◆ MATERIAL SHOWN ◆
▬▬▬▬▬▬▬▬▬▬
Genes (1302): WTAP, TXN, ZW10, HNRNPAB, TCP1, DNAJA2, DECR1, PSMD4, SRSF1, ARG1, SNRPC, GPS1, ACTN4, DDX1, BRIX1, PLRG1, YBX1, IARS1, FHL1, MRPS18B, RPS15, MYO6, KARS1, RBM28, KPNA2, HSPA14, TOMM34, U2AF2, RCC1, ACP1, RPL27, TAGLN2, KPRP, PPIL1, ACTR2, CDC37, CAPZA1, TXNDC17, GPATCH3, RBM14, PRPF38B, MRPL21, GSN, CRKL, BPIFB1, EEF1G, SDF2L1, SF3B1, BLVRB, LGALS3BP, SF3B2, TIMM50, TSLIG3A, TFB1M, CLIC1, HADH, LIN7C, MRPS34, MYBBP1A, NDUFS3, PHOX2B, TKT, RPL34, PSMB6, CWC15, DNAJC9, GGCT, EXOSC1, KRT23, HP1BP3, EXOSC9, BCCIP, THOC3, ERP44, SRSF11, HAX1, PDZD11, PFKL, FLNA, KRT83, RPS29, YBX3, CPSF7, VCP, LEO1, PRPF31, COPB1, PDHB, HADHB, GALK1, TMEM33, PRPF38A, HRNR, PIP, NME4, H1-10, STT3A, CLNS1A, CNN3, ARL1, C1orf35, MTCH2, SRRT, KRT78, POLR1C, PPIH, CAPRIN1, YTHDF2, SAP30BP, KRT75, PPP2R2A, RAN, NDUFAB1, SNRPD1, RACK1, KRT13, RPS24, UBAP2L, NAE1, CCT6B, TOP1, ARF4, PRKCSH, CANX, STAU1, MRPS17, RPS8, IQGAP2, MED20, DRG1, ALDH1B1, SAAL1, SCAMP3, RPL10, MTDH, EIF4A1, AK4, TMPRSS7, HNRNPH3, SCAF4, SF3A2, THEMIS, PSMA1, PGM1, LRRC59, NMT1, CEP290, TMPRSS13, CACYBP, DDX23, HDLBP, PRR4, IPO9, ZC3H15, EEF1A2, PSMA3, EEF1D, PSMD12, GYS1, HBA1, MAT2A, ALYREF, A2ML1, WDR77, DCTN2, MT-CO2, TPD52L2, NXF1, LSM1, HNRNPU, IGBP1, PEBP1, FSCN1, EIF2B2, RCN1, RPL6, ALDH18A1, ATP5F1C, ANXA5, BANF1, TMED10, CNOT9, DUT, KRT5, GTF2I, UCHL1, KRT33B, HNRNPC, RANGAP1, AARS1, PPP2R1A, SUCLG2, RPL5, PPM1G, HM13, CRTAP, YWHAZ, KRT2, FLG, CBX3, VPS29, CFL1, PIH1D1, HNRNPR, ERI1, FLG2, NCCRP1, CCDC47, PPIL3, AK1, FBL, PHF6, HSPA9, NOP2, CALML5, IRS4, RPS14, MRPL43, NDUFA12, NHP2, COX4I1, PFKM, UBE2L3, CKAP2, RFC3, SNRNP40, ACAA2, ELAVL1, DAP3, HSP90B1, RPL18A, DDB1, AIP, SNRPA1, PTGES3, SKIC8, LYZ, SEC13, RPL24, PSMD10, POLDIP3, MRPL19, SF3B5, SRP14, PGRMC1, MRPS31, MRPL18, FXR1, TBL2, LUC7L, TJP1, RPS11, GMPS, TUBB4B, PRPF40A, ASCC1, EIF6, PSMB1, MRPL20, EBNA1BP2, TSLIG3B, PRPF19, NCBP1, MRPS7, PSMG1, RPL31, TP53, MDH2, MRPL46, EBP, PLBD2, SUMO4, HSPA5, HSPB1, STMN1, PPIB, RRP15, RPL18, SLC25A5, KATNAL2, ATP5PB, KRT8, DAZAP1, RPL8, VTA1, HSPE1, RPL35, TBCA, RPS25, PDCD6, PTBP1, MRPL40, CPOX, LARP7, HSP90AA1, BCAP31, RPS7, NDUFB10, EIF5, LCN1, SEC22B, SMC4, MCRIP1, STMN2, PREX1, TARS1, DSTN, RALY, RTRAF, MRPL9, CBS, FDPS, DHX29, EDF1, MRPS28, HSP90AB1, PRP4K, HSPA4, ZNF207, CARM1, SF3A1, AIMP1, KRT17, MRPS2, ELOC, MSN, NUFIP2, KRTAP11-1, CAT, PDIA6, SSRP1, RIOX2, KRT31, NAMPT, EEF2, COX5A, RPS27, HNRNPF, RRBP1, UCHL5, RB1CC1, THRAP3, PYGB, CNBP, TPM1, ECHS1, DNAJB11, CCDC157, FKBP4, MEX3D, RFC5, MYH14, DIABLO, CTSA, NDUFV1, RBM10, CCT6A, TUBA8, API5, SAE1, ISY1, MRPL44, RNH1, DNMT1, HMGA1, PRMT5, C1QBP, CKB, CDSN, ELOB, MRPL30, COPA, MFAP1, SDHA, SHROOM3, ACTL6A, PSIP1, GLUL, ANP32E, HNRNPUL1, SSB, ATP5MG, CHP1, WDR5, NDUFS5, RPS12, APRT, EFTUD2, MRPL17, USP39, RPS17, SRFBP1, OAT, RAB14, NOD1, CCT8, TPM4, SMC2, ACIN1, MRPS24, RARS1, PRPF6, SMC3, SART1, KRT77, NCBP2, CSNK2A2, SBSN, IGF2BP1, DDX18, SREK1, EXOSC6, RPL30, MRPL27, LYRM4, CPNE3, PA2G4, ATP5MK, SF3B3, RPL10A, BAIAP2, COPB2, RPL38, EIF4G1, EIF4E, THOC6, ATP5PO, SNRNP200, HMGB3, KRT16, EIF4B, PSMD6, NME1, MRPS5, SLC16A1, IDH3A, GAR1, ZNF638, SRSF7, MYH9, PHGDH, MYL6B, DLAT, ILF2, RPN1, DLD, SRSF5, SRSF9, ZC3H4, ADISSP, COPS8, SKP1, S100A9, WDR82, EWSR1, BTF3, MTREX, LDHA, UBA1, SNRPD2, ATP6V1D, GSR, MRPS22, DMBT1, CCT2, PRDX3, MAGED1, GART, AHSA1, TMED5, SAP18, CASP14, EIF4A3, POLR3D, LGALS7, DHX15, MRPL32, TIMM8A, AK2, MRPL48, STON2, KRT14, MSH2, CIRBP, CLTC, NOP58, G3BP1, PGK1, MCM5, DNAH8, POP7, THOC1, EIF4E2, NOP10, EXOSC10, HNRNPH2, KRT80, KYAT3, PRRC2A, MORF4L2, WBP11, RPS21, TRAP1, CHCHD3, CPA4, HAL, SETDB1, CYCS, CHORDC1, AHNAK, PIN1, ATP5F1B, TIAL1, GTPBP4, EIF3I, RPL14, SMARCE1, RPL13, PSMD8, HNRNPDL, NDUFA8, RPL37A, COPZ1, TRMT10C, ATP5F1A, ARPC4, MATR3, ISYNA1, HSD17B10, TUBB, ATXN2L, CPT1A, NDUFS4, TIA1, CHLSN, ITPA, CTNND1, ATP5PD, CSTB, PFN1, VDAC2, RPL15, TUBB6, CD2BP2, PCMT1, MRPL12, ATXN10, SRSF2, SLC25A11, VDAC3, XPOT, FASN, FEN1, TMEM109, CCT4, NIPSNAP1, CAD, ALB, LRRFIP2, G3BP2, FMR1, TRIP13, RNASEH2C, PRRC2C, EIF3F, PFN2, AIMP2, RPL22, CHTOP, RAB7A, HSPH1, SRSF10, GTF2F1, DYNLT1, PRPF8, PABPC4, RSRC2, P4HB, HMGB2, NTPCR, LARP1, CALML3, UPF3B, RNMT, MRPS16, CDC5L, TRMT1L, ATP1A1, IGL, TBCB, MAZ, ACTR3, PSMD3, MOV10, KRT1, PKM, SF3A3, IDH1, HADHA, SRSF3, SYNCRIP, MRPS26, HACD3, RPL27A, GANAB, FUBP1, YTHDC2, FKBP3, EXOSC5, NUSAP1, NUCLEOLIN, COPE, ENO3, ANP32A, CCNK, BZW2, CLTB, GPI, PCBP1, TOMM22, PWP1, RPS27L, RRS1, ZCCHC3, CCT5, GFPT2, NACA, SPTAN1, MAPK1, CSNK2B, PDCD6IP, NDUFS2, GYG1, RPP30, SRP68, MRPL58, CNPY2, CIAO1, PYCR1, SUPT16H, SRP72, SRRM2, NUCKS1, EXOSC7, ARCN1, RPL19, MRM3, H1-2, LRRC40, ATP5F1D, DHCR7, RPL12, AZGP1, GTPBP1, EIF3L, HAT1, TARDBP, KHSRP, RCC2, KHDRBS1, HDGF, TRIR, SLC25A13, GOLGA4, PFDN2, DDX27, DNAJA3, RPLP2, UBXN1, DBT, RPL3, RBM34, GOT1, ALKBH5, GLOD4, GSPT1, PSMB3, TPM3, LRPPRC, DDX5, MAP4, SUCLG1, PRDX6, EZR, MTHFD1, NDUFA13, SFPQ, ATP5MF, RCN2, MRPS27, ETFA, EMG1, SEC61B, ACAD11, ATG3, HSD17B12, SND1, TM9SF3, PARK7, FABP5, EIF3E, BLM, SSBP1, MYH10, RNF126, PPP1CA, PSMC3, NDUFS1, PPP6C, HNRNPL, NSUN2, HNRNPUL2, KRT82, LUC7L3, UBE2I, STEEP1, NOP56, PSMF1, ANXA1, PURA, THOC2, PSMC6, RPS28, POLR2E, TNPO1, BOLA2, GRPEL1, DSP, SLC1A5, C3, YWHAB, VPS28, CIAO2B, MARK2, EIF3A, TMPO, IDH2, RFC2, TPI1, PCNA, TALDO1, TPD52, HNRNPA0, YTHDF3, YWHAE, LSM12, RPL35A, EIF2S2, NAP1L1, ETFB, NASP, NKRF, GPATCH4, SRSF4, HK2, RFC1, PDCD5, DARS1, LMNB1, CDC42, EIF3D, STUB1, NPM1, SNRPD3, PBDC1, MPHOSPH6, GSDMA, ALDOA, NPEPPS, SRSF6, H1-3, TUBAL3, MAP1B, ATIC, PSME3, IDE, FTSJ3, HMGN2, KRT36, SRP9, RPL22L1, SHMT2, MRPL38, PDHA1, PFKP, MRPL53, MCCC2, MRPS14, PRDX4, NUDC, AP2A1, POLR2H, PPAT, DHX57, XRN2, COPS4, RPL29, VPS26A, PPIA, U2SURP, ASNS, RPS20, RPL26L1, PAICS, ATP2A2, PSPC1, UMPS, RPL36AL, KPNA6, HSPD1, EXOSC3, TLN1, JUP, OTUB1, ERP29, MCM4, TRMT112, SCYL1, RUVBL2, DSC1, SF3B4, MARCKSL1, TGM3, RPL36, PRPS1, FAF2, PRC1, PRSS3, C12orf43, DDX17, LACRT, CPSF6, RAB5C, EEF1E1, PHF5A, ARHGDIA, GNG12, XRCC5, TXLNA, CYB5R3, REEP5, UBE2K, GOT2, ILF3, PRSS1, SDHB, MRTO4, DCD, PPA2, NUDT21, SNRPF, RPS23, SLC3A2, CALR, MDK, TFG, ATP1B3, EIF2A, CYC1, EIF2B1, BAG4, SMU1, GAPDH, MRPS9, RPS19, TCOF1, LOXHD1, RPL28, C8orf33, RPS3A, TUBB8, TUFM, MTA2, SF3B6, SSR4, FARSB, AGK, SERPINB12, LTF, PYGL, ATP5ME, KRT4, RBMS1, HNRNPD, GRWD1, DDX39B, NDUFB4, CCDC124, DSC3, PDE12, CA2, H1-0, CSE1L, DHX30, RRP1B, CMSS1, NDUFS6, DPYSL2, FARSA, U2AF1, SYPL1, MRPL22, RPL26, DKC1, RPL4, RBL1, ARPC3, RPLP1, HNRNPK, NOLC1, KRT85, HNRNPM, PLS3, AASDHPPT, APMAP, TSR1, ABRAXAS2, LUC7L2, RPS15A, PIGR, PDIA3, EXOSC8, EIF3J, RTN4, CSDE1, IGF2BP2, LYPLA1, RBM3, NDUFV2, PKP1, SRM, PHB1, CASC3, TRA2A, RPS4X, GNB2, LMNA, VIM, EIF3H, KRT9, PSMD1, TSSC4, RPL9, PSMA5, USP10, ABCF1, RPL23A, CAPN1, SOD1, GPN1, RPS13, SLC25A6, PSMD13, LBR, ADRM1, SRPK1, RBBP4, TPP1, TMA16, PSMC5, PHB2, EIF2S1, MAGOHB, THUMPD1, XRCC6, TPM2, YWHAG, PNP, KRT10, SSR1, LARS1, TUBA1C, PPA1, PSMB4, PRDX2, DNAJB1, STRAP, YWHAH, AP3S1, DAD1, IGF2BP3, PYGM, STIP1, IPO7, UBE2M, SNRPA, CKAP4, PRDX5, RTCB, UPF1, MTPN, CSRP2, GNB1, GNL3, GTF2F2, CAPN2, DDX46, PSAT1, ALDOC, PABPN1, PYCR2, TXNDC5, BUB3, PCNP, VDAC1, XPO1, PSMB2, PRPF4, PSMC2, RPA2, LSM5, ETF1, AP2B1, MRPL49, H4C1, NDUFA2, SRRM1, UQCRC2, P3H1, ACADM, TGM1, ADSL, PRCC, SF1, RBM39, IPO4, ALOX12B, NONO, POP1, IMPDH2, CBR1, SLC25A3, RPS3, ENO1, RPL36A, POF1B, RPL7, NUDT5, CEP112, PUF60, PSMD2, MRPL1, HSPA8, SNRNP27, SERBP1, EMD, PRKDC, DNAJA1, MRPL14, RPSA, RPS9, JPT1, MYL11, RPL13A, KRT6B, ECH1, RBM4, ANP32B, PARP1, IDH3B, PCK2, EXOSC2, CHD3, CNIH4, RPL17, ABHD14B, SFXN1, DSG1, HSD17B4, RPS27A, HNRNPA2B1, UQCRC1, NDUFA5, UQCR10, VARS1, CTTN, ABCF2, DBI, RAMAC, PSMD14, BLMH, MRPL57, DDOST, CLPB, MRPL16, NAT10, TMSB10, MRPS33, SUCLA2, JCHAIN, TPT1, CGGBP1, MRPS10, KIF2A, PDIA4, DDX24, CCT7, NAP1L4, CTSD, OLA1, RPS2, MCM3, MYL6, MRPL23, EPB41L2, PSMB5, HBS1L, KRT33A, IPO5, C19orf53, PSMA4, FKBP1A, PTMS, RRP1, RPN2, KRT19, HDAC2, COX6C, UQCRQ, COPS5, ERH, EIF4A2, DDX21, RPL23, PGAM5, KPLCE, SNW1, EIF3M, TECR, HIGD1A, PSMA6, KRR1, RPS6, TXNDC12, LDHB, PSMD11, DDX41, HPRT1, RPA1, CAP1, RPS18, AAMP, STOML2, MDH1, DCTPP1, PRDX1, SNRNP70, COL1A1, SLPI, KRT6A, MRPL39, LYAR, MRPL50, RBM7, EIF4H, BSG, RSRC1, TMED9, EIF5B, GSTP1, GNG5, MAPRE1, HDAC1, MCM6, SLC25A1, PGAM1, AGPS, GDI2, ACTG1, AHCY, NAA10, EEF1B2, MRPS25, ZRANB2, COQ8A, MAGOH, POLR2C, CAND1, PSMD7, MARCKS, UFD1, PTMA, C11orf98, CS, MRPS35, PRMT1, ACLY, CSTA, PYM1, DNAJC19, IK, ALDH9A1, VCL, VPS13D, BAG2, CPSF1, DLST, SARNP, AIFM1, SFN, TUBB4A, IQGAP1, SNU13, DYNC1H1, CLTA, EPRS1, MGST1, EIF3B, DEK, PRPF3, DDX6, TRA2B, YWHAQ, KPNB1, TRIM28, RPS16, RUVBL1, RANBP1, DDX50, LSM3, EIF3G, TMEM132B, VPS35, MCM7, EMC2, KHDRBS3, MRPS23, RPL11, NDUFAF3, PTDSS1, COL1A2, RPL21, TTC1, BYSL, DHX9, RBM17, UBE2N, LAMP1, SEC11A, IMMT, RPL7A, PPAN, YARS1, DNAJC7, RPL32, LSM2, CDKN2A, HNRNPA3, SNRPB2, RPS5, PSMC4, RSL1D1, MIF, SERPINH1, PDAP1, NEMF, BCAS2, COX7A2, CFAP20, KRT7, TRIM21, CALU, DYNC1I2, TXNL4A, OSTC, RPF2, SLC25A10, FUS, S100A8, NOB1, RFC4, RBM8A, GLO1, LSM8, NIP7, NEFM, FAU, SNX9, HMGN1, CKAP5, SNRPE, CCT3, BCLAF1, SMNDC1, KRT6C, SRP19, PSMC1, CKMT1A, SUB1, UGGT1, EIF3K, UQCRH, TAF15, EXOSC4, ATP12A, SLIRP, ACAT1, CDK1, CTPS1, HNRNPH1, TUBB3, KRT34
Column: mmc3.xlsx-Table_S6-Unnamed_1
Caption: Multimedia component 3
Source: Rummagene, which extracts columns of genes from supplementary tables. Genes are given as human symbols even where the study used another organism, and not in the table's order.

Genes (15): ACTN4, APOL1, CD2AP, COQ6, GPC5, LAMB2, LMX1B, MYH9, MYO1E, NPHS1, NPHS2, PLCE1, SYNPO, TRPC6, WT1
Column: v1.xml-Table_2-Gene

Paper: PMC3600372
▬▬▬▬▬▬▬▬▬▬
Nothing but the lines from the one containing "Caption: Multimedia component 3" through the final line of the listing above belongs in the answer; set them down exactly.

Caption: Multimedia component 3
Source: Rummagene, which extracts columns of genes from supplementary tables. Genes are given as human symbols even where the study used another organism, and not in the table's order.

Genes (15): ACTN4, APOL1, CD2AP, COQ6, GPC5, LAMB2, LMX1B, MYH9, MYO1E, NPHS1, NPHS2, PLCE1, SYNPO, TRPC6, WT1
Column: v1.xml-Table_2-Gene

Paper: PMC3600372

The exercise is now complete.